The National Multiple Sclerosis Society funds research projects.
- the study of working memory training in patients with multiple sclerosis (MS)
- testing the idea that blocking an enzyme called sulfatase will increase the ability of immature oligodendrocyte precursor cells to mature and begin to repair myelin
Improving Cognitive Performance, Brain Function
Janet L. Shucard, PhD, associate professor of clinical neurology, is principal investigator on the research that will build off the findings of a pilot study of working memory training in MS and controls.
In the pilot study, a working memory training program and a perceptual processing speed training program were developed, which allowed participants to complete computer-based training at home.
Its findings suggest that working memory training and process speed training produce different but significant changes in cognitive performance and brain function.
Neuroscience-Driven Working Memory Training
Shucard, associate director of the Division of Cognitive and Behavioral Neurosciences in the Department of Neurology, says the aim now is to evaluate the effects of two targeted training programs on cognitive function in MS, a working memory training paradigm (visual-verbal n-back task) and a perceptual processing speed paradigm (visual search task).
The effects of these two training paradigms in comparison with a group that does not train (no-contact control group) will be assessed using pre- and post-test measures of specific cognitive functions, functional dense-electrode electrophysiology, conventional and unconventional structural MRI and functional MRI (fMRI).
“This neuroscience-driven approach to working memory training in MS will allow us to examine not only the behavioral/cognitive changes associated with training, but also training-related changes in brain structure as measured by MRI, and training-related changes in brain function as measured by both fMRI and dense-electrode electrophysiology,” Shucard says.
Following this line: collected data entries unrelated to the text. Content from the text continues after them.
microRNA set: cytoplasmic periphery of the nuclear pore complex (GO:1990723)
Species: Mus musculus
Database: miEAA, GO Annotations indirect mature

microRNAs (8):
mmu-miR-17-5p, mmu-miR-290a-5p, mmu-miR-292a-5p, mmu-miR-3084-3p, mmu-miR-3087-3p, mmu-miR-3110-5p, mmu-miR-3470a, mmu-miR-5125
Disease: Parkinson's disease 14
Species: Mus musculus
Database: Rat Genome Database disease ontology annotations
Description: A late-onset Parkinson disease that has material basis in homozygous mutation in the PLA2G6 gene on chromosome 22q13.
Identifier: DOID:0060900
Synonyms: autosomal recessive Parkinson's disease 14; autosomal recessive Parkinson disease 14; PARK14
Parent terms: is a autosomal recessive disease; is a late onset Parkinson's disease; is a dystonia
Evidence codes: IAGP association of genotype and phenotype; ISO sequence orthology

Genes annotated directly (2):
- Slc39a14 (solute carrier family 39 (zinc transporter), member 14): ISO from CTD PMID:36152728
- Pla2g6 (phospholipase A2, group VI): IAGP from MouseDO; ISO from OMIM; ISO from ClinVar PMID:16199547
Organism: Homo sapiens
Source: Probes & Drugs

Targets (6):
- MTOR (mechanistic target of rapamycin kinase): biochemical pActivity 5.14
- ATM (ATM serine/threonine kinase): inhibitor; biochemical pActivity 8.28; cellular pActivity 6.6
- PIK3CB (phosphatidylinositol-4,5-bisphosphate 3-kinase catalytic subunit beta): biochemical pActivity 6.88
- PIK3CA (phosphatidylinositol-4,5-bisphosphate 3-kinase catalytic subunit alpha): biochemical pActivity 6.34
- HDAC6 (histone deacetylase 6): biochemical pActivity 5.32
- PRKDC (protein kinase, DNA-activated, catalytic subunit): biochemical pActivity 6.17; cellular pActivity 5.75

Compound: KU-55933
Gene list: GOBP_ACTIVATION_OF_IMMUNE_RESPONSE
Species: Mus musculus
Database: MSigDB 2026.2.Mm, GO biological process
Description: activation of immune response
Exact source: GO:0002253

Members (676):
A2m, Aars2, Abhd17a, Abhd8, Abl1, Acod1, Ada, Adcy7, Adora3, AI182371, Aim2, Akt1, Alpk1, Ankrd17, Ap3b1, App, Appl1, Appl2, Arf6, Armh3, Arpp21, Arrb2, Atat1, Aurkb, Bag6,
Banf1, Bax, Bcar1, Bcl10, Bcl2, Bcl2a1d, Becn1, Blk, Blnk, Blvra, Bmx, Bpifb1, Braf, Brcc3, Brcc3dc, Btk, Btn1a1, Btn2a2, Btnl1, Btnl10, Btnl12, Btnl2, Btnl4, Btnl6, Btnl9,
Btrc, C1qa, C1qb, C1qbp, C1qc, C1qtnf4, C1ra, C1rb, C1s1, C1s2, C2, C3, C3ar1, C4a, C4b, C4bp, C5ar1, C5ar2, C6, C7, C8a, C8b, C8g, C9, Cacnb3,
Cacnb4, Cactin, Card11, Carmil2, Casp1, Casp4, Casp6, Casr, Cav1, Cbl, Cblb, Ccdc134, Ccdc92, Ccr7, Cd14, Cd160, Cd19, Cd22, Cd226, Cd247, Cd274, Cd276, Cd28, Cd2ap, Cd300a,
Cd300lb, Cd300ld, Cd300ld2, Cd300ld3, Cd300lf, Cd36, Cd38, Cd3d, Cd3e, Cd3g, Cd4, Cd46, Cd47, Cd5, Cd53, Cd55, Cd55b, Cd59a, Cd59b, Cd5l, Cd72, Cd79a, Cd79b, Cd80, Cd81,
Cd86, Cd8a, Ceacam1, Cfb, Cfd, Cfh, Cfhr2, Cfhr4, Cfi, Cfp, Cgas, Chuk, Clec2d, Clec2e, Clec2f, Clec2g, Clec2h, Clec2i, Clec4e, Clec4n, Clec7a, Clpb, Clu, Cmklr1, Cmtm3,
Cmtm7, Colec10, Colec11, Cpt1a, Cptp, Cr1l, Cr2, Crkl, Crp, Csk, Csnk1a1, Ctla4, Cul5, Cyba, Cyld, Cyrib, Dab2ip, Ddx39a, Ddx3x, Ddx41, Ddx56, Ddx60, Dennd1b, Dgkz, Dhx33,
Dhx35, Dhx58, Dpp8, Dpp9, Dusp22, Dusp3, Ecsit, Egfr, Eif2ak2, Eif2b1, Eif2b2, Eif2b3, Eif2b4, Eif2b5, Elf1, Elp6, Enpp3, Epg5, Erbin, Ermap, Esr1, Ezr, F2rl1, Fam118b, Fam120a,
Fbxl2, Fcer1g, Fcer2a, Fcho1, Fcmr, Fcna, Fcnb, Fcrl5, Ffar2, Fgl1, Fosl1, Fosl2, Foxp1, Foxp3, Fpr-rs3, Fpr-rs4, Fpr-rs6, Fpr-rs7, Fpr1, Fpr2, Fpr3, Frk, Fyb1, Fyb2, Fyn,
Gata3, Gbp2, Gbp2b, Gbp3, Gbp5, Gbp7, Gcsam, Gdi1, Gfi1, Gkn2, Gm12610, Gm6377, Gnas, Gpatch3, Gpld1, Gpr108, Gpr33, Gps2, Gramd4, Grb2, Gsdmd, Gusb, Gzmk, Havcr2, Hc,
Hcfc2, Hdac6, Herc6, Hexim1, Hmgb1, Hras, Hsp90aa1, Hsp90b1, Hspa1a, Hspa1b, Hspa8, Hspd1, Icosl, Ifi203, Ifi204, Ifi205, Ifi206, Ifi207, Ifi208, Ifi209, Ifi211, Ifi213, Ifi214, Ifi35, Ifih1,
Ifng, Igha, Ighe, Ighg1, Ighg2b, Ighg2c, Ighg3, Ighm, Igtp, Ikbip, Ikbke, Ikbkg, Il1b, Inava, Ipo5, Irak1, Irak2, Irak3, Irak4, Irf1, Irf2, Irf3, Irf4, Irf5, Irf7,
Irgm1, Irgm2, Itch, Itgam, Itk, Itpripl1, Kat2a, Kat5, Kcnj8, Kcnk13, Kcnk6, Kcnn4, Khdrbs1, Klhl6, Klrd1, Klre1, Klri1, Klri2, Klrk1, Krt1, Lacc1, Lag3, Lamp2, Laptm5, Lat,
Lat2, Lats1, Lats2, Lax1, Lbp, Lck, Lcp2, Letmd1, Lgals3, Lgr4, Lime1, Lipa, Lpxn, Lrch4, Lrrc14, Lrrc19, Lrrfip2, Lsm14a, Ltf, Ly96, Lyn, Lyplal1, Malt1, Map2k3, Map2k6,
Map3k20, Map3k7, Mapk1, Mapk11, Mapk14, Mapk8, Mapkapk2, Mapkapk3, Marchf5, Mark4, Masp1, Masp2, Matr3, Mavs, Mbl1, Mbl2, Mef2c, Mefv, Mfhas1, Mndal, Mog, Ms4a1, Msr1, Mul1, Myd88,
Myo1f, Myo1g, Nagk, Naglu, Nck1, Nckap1l, Nectin2, Nek7, Nek9, Nfam1, Nfatc2, Nfkb1, Nfkbia, Nfkbid, Nfkbil1, Nfkbiz, Ninj1, Nlrc3, Nlrc4, Nlrp10, Nlrp1a, Nlrp1b, Nlrp3, Nlrp6, Nlrx1,
Nmi, Nod1, Nod2, Nono, Nop53, Nos2, Nploc4, Nr1d1, Nr1h3, Nr1h4, Nr4a3, Nras, Oas1a, Oas1c, Oas1d, Oas1e, Oas1f, Oas1h, Oas3, Oasl1, Ogt, Or6a2, Otud4, Otulin, P2rx7,
Parp1, Pawr, Pcbp2, Pdcd1, Pdcd1lg2, Pde4b, Pde4d, Pdpk1, Peli1, Peli2, Peli3, Pepd, Phb1, Phb2, Phpt1, Pik3ap1, Pik3r1, Pikfyve, Pja2, Plcg1, Plcg2, Plcl2, Pld3, Pld4, Plekha1,
Plscr1, Plscr2, Ppp2ca, Ppp6c, Ppt1, Pqbp1, Pram1, Prkcb, Prkce, Prkch, Prkd1, Prkd2, Prkdc, Prmt5, Prnp, Psen1, Psen2, Pspc1, Pten, Ptgs2os, Ptpn11, Ptpn2, Ptpn22, Ptpn6, Ptprc,
Ptprj, Ptprs, Pum1, Pum2, Pvrig, Pycard, Rab11fip2, Rab13, Rab29, Rab7b, Rabgef1, Ranbp2, Rap1a, Rapgef1, Rbck1, Rbm14, Rc3h1, Rc3h2, Reg3g, Rela, Rftn1, Rgcc, Rictor, Rigi, Riok3,
Ripk2, Rnf115, Rnf125, Rnf135, Rnf144a, Rnf170, Rnf185, Rnf31, Rnf34, Rnf39, Rnf7, Rps3, Rps6ka3, Rsad2, Rtn4, S100a14, S100a8, S100a9, Sarm1, Scimp, Sec14l1, Serping1, Sfpq, Sh2b2, Sh2d1a,
Shb, Shc1, Sin3a, Sirt2, Siva1, Skap1, Skint1, Skint10, Skint11, Skint2, Skint3, Skint4, Skint5, Skint6, Skint7, Skint8, Skint9, Sla2, Slc15a2, Slc15a3, Slc15a4, Slc19a1, Slc39a10, Slc39a6, Slc46a2,
Smad6, Smpdl3a, Smpdl3b, Smurf1, Smurf2, Sos1, Sppl3, Spsb3, Sqstm1, Src, Stap1, Steep1, Sting1, Stk11, Stmp1, Stoml2, Susd4, Syk, Tab1, Taok3, Tarbp2, Tasl, Tax1bp1, Tbk1, Tec,
Tespa1, Tgfb1, Themis, Themis2, Themis3, Thy1, Ticam1, Ticam2, Tifa, Tifab, Tirap, Tkfc, Tlr1, Tlr11, Tlr12, Tlr13, Tlr2, Tlr3, Tlr4, Tlr5, Tlr6, Tlr7, Tlr8, Tlr9, Tmem126a,
Tnf, Tnfaip3, Tnfrsf21, Tnip1, Tnip2, Tnip3, Tomm70a, Traf3, Traf3ip3, Traf6, Trat1, Trem2, Treml4, Trex1, Tril, Trim10, Trim11, Trim12c, Trim15, Trim25, Trim3, Trim30a, Trim30c, Trim30d, Trim31,
Trim32, Trim5, Trim56, Trim65, Trim69, Tspan6, Txk, Tyro3, Tyrobp, Ubash3a, Ube2n, Ubqln1, Ubr2, Ufd1, Ufl1, Unc93b1, Usp12, Usp15, Usp17le, Usp18, Usp46, Usp50, Usp9x, Vav3, Vsig4,
Vtcn1, Washc4, Wdfy1, Wnk1, Xiap, Xpnpep1, Xrcc5, Xrcc6, Ywhae, Zap70, Zbp1, Zc3h12a, Zc3hav1, Zcchc3, Zdhhc1, Zdhhc12, Zdhhc18, Zdhhc3, Zdhhc4, Zdhhc5, Zdhhc9, Zfp683, Znfx1, Znrf1, Znrf4,
Zp3r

This approach will provide information about the efficacy of working memory/processing speed training in patients with MS, as well as about neural plasticity of distributed neural networks underlying working memory.
“The study will be the first to examine separately the effects of working memory and processing speed training in adult MS patients and it will be the only study to date to examine the effects of these training paradigms on cognitive performance and on a range of functional and structural neuroimaging measures, simultaneously,” Shucard notes.
Seeking to Prevent or Delay Deficits in Quality of Life
Because working memory and processing speed are primary cognitive deficits in MS, these specific training paradigms may be particularly useful for improving cognitive functioning in MS patients.
“The strengthening of these cognitive abilities may help to prevent or delay the impact that cognitive deficits have on quality of life, vocational status, and disease-related outcomes,” Shucard says.